### The problem
Only one stretch of the records below is wanted: the lines from the one holding "Source: Rummagene, which" through the one holding "Column: 1471-2164-6-45.nxml--Putative_receptor". Return it exactly, both ends included.

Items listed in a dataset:
—————
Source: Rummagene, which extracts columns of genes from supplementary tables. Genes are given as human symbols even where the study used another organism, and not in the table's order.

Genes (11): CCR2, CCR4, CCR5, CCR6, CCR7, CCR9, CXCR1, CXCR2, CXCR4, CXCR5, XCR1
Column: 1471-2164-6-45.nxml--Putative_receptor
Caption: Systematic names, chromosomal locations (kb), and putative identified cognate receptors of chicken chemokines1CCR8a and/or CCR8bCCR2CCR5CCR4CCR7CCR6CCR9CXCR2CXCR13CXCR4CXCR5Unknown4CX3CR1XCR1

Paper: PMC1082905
—————
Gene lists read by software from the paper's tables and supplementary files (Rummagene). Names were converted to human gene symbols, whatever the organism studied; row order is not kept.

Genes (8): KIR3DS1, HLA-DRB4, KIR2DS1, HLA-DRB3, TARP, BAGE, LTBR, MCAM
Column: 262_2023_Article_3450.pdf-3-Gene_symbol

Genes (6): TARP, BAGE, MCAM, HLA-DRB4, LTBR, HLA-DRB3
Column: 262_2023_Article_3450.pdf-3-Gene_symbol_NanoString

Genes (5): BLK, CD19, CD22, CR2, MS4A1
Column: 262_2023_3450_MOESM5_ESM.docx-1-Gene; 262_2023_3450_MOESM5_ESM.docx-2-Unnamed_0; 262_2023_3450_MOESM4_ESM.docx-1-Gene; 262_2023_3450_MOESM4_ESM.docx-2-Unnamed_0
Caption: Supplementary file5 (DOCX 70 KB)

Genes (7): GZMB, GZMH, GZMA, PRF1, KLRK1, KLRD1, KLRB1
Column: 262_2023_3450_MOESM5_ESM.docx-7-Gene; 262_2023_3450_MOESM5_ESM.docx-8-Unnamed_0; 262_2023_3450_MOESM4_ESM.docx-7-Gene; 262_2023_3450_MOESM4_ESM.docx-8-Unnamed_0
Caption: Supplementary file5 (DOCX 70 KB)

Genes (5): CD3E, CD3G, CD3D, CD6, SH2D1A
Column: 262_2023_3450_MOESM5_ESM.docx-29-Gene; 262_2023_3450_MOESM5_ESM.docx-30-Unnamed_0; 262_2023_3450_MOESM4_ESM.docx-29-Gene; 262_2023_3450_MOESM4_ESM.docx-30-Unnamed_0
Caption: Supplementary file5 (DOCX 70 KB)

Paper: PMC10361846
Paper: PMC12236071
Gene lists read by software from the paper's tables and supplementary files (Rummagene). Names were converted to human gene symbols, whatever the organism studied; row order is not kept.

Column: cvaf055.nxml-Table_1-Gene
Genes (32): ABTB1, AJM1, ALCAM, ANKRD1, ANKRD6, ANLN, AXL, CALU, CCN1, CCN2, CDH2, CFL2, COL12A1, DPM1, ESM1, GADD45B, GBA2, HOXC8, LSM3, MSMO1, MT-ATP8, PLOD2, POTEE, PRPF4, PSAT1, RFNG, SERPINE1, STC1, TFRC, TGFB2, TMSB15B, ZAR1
—————
### Answer space
Source: Rummagene, which extracts columns of genes from supplementary tables. Genes are given as human symbols even where the study used another organism, and not in the table's order.

Genes (11): CCR2, CCR4, CCR5, CCR6, CCR7, CCR9, CXCR1, CXCR2, CXCR4, CXCR5, XCR1
Column: 1471-2164-6-45.nxml--Putative_receptor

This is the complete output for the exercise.